While we're on the topic of research, let's talk about AIDS for a minute because it may interest you, the reader! In 1996, Dr. Anthony Fauci (NIH) published an article in Science titled "Toward an Understanding of the Correlates of Protective Immunity to HIV Infection." Let us quote him directly from the article. Dr. Fauci stated "Progression to AIDS is strongly associated with generalized activation of the immune system, manifested by elevated serum concentrations of neopterin, soluble IL-2 receptor, sCD8, and beta2-microglobulin, and with activation of a large proportion of CD8 T cells." The NCF has closely followed CFIDS/ME research and so we can comment on these parameters as they relate to our disease. First of all, Dr. Dedra Buchwald and others found neopterin to be elevated in CFIDS/ME patients. Second, Drs. Cheney and Hilgers found soluble IL-2 receptor to be elevated in CFIDS/ME. Third, Cheney found sCD8 to be elevated in CFIDS. Fourth, Buchwald and Dr. Patarca-Montaro found beta2-microglobulin to be elvated in CFIDSME. Fifth, Dr. Jay Levy found activation of CD8 cells in CFIDS/ME. If the progression to AIDS is strongly associated with generalized activation of the immune system, as Dr. Fauci says, then we have shown that this criteria is also satisfied in CFIDS/ME! Immune activation is certainly one characteristic that CFIDS/ME shares with AIDS. However, we must remember, CFIDS/ME is merely malingering while AIDS is a real disease. Oh, yes...right! We should also mention that each one of the above parameters has been found to be elevated in hematologic malignancies.

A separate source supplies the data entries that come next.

A KEGG organism pathway
Organism: Paracoccus stylophorae (Prokaryotes > Bacteria > Alphaproteobacteria > Paracoccus)

Reactions
L-Methionine => S-Adenosyl-L-methionine. Orthophosphate + Diphosphate + S-Adenosyl-L-methionine <=> ATP + L-Methionine + H2O (R00177, EC 2.5.1.6). Catalysed by S-adenosylmethionine synthetase: JHW45_07480.
3-Dehydroshikimate => 3,5-Dehydroshikimate. 3-Dehydroshikimate + NADP+ <=> 3,5-Dehydroshikimate + NADPH + H+ (R12885, EC 1.1.1.25). Catalysed by shikimate dehydrogenase: JHW45_00395.

Name of this pathway: Biosynthesis of various plant secondary metabolites - Paracoccus stylophorae
KEGG pathway pstl00999
Class: Metabolism > Biosynthesis of other secondary metabolites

One last comment on CFIDS research: Dr. Paul Cheney has identified patent foramen ovale (PFO or hole in the heart) in some patients. This is in addition to diastolic dysfunction that he had previously found in patients. Looking through various research papers, the NCF found atrial septal defects, of which PFO's are included, to be associated with the activation of various oncogenes! This would be in agreement with our discussion above of potential oncogenic involvement in CFIDS/ME. In addition, diastolic dysfunction has been seen in leukemia patients prior to therapy. Again, perhaps not a surprising finding given the 'quality of life' studies that have been published on leukemia patients. Lastly, STAT1, a protein found to be abnormal in CFIDS/ME, not only plays a vital role in leukemic cells but it has also been found to be an important factor in heart failure.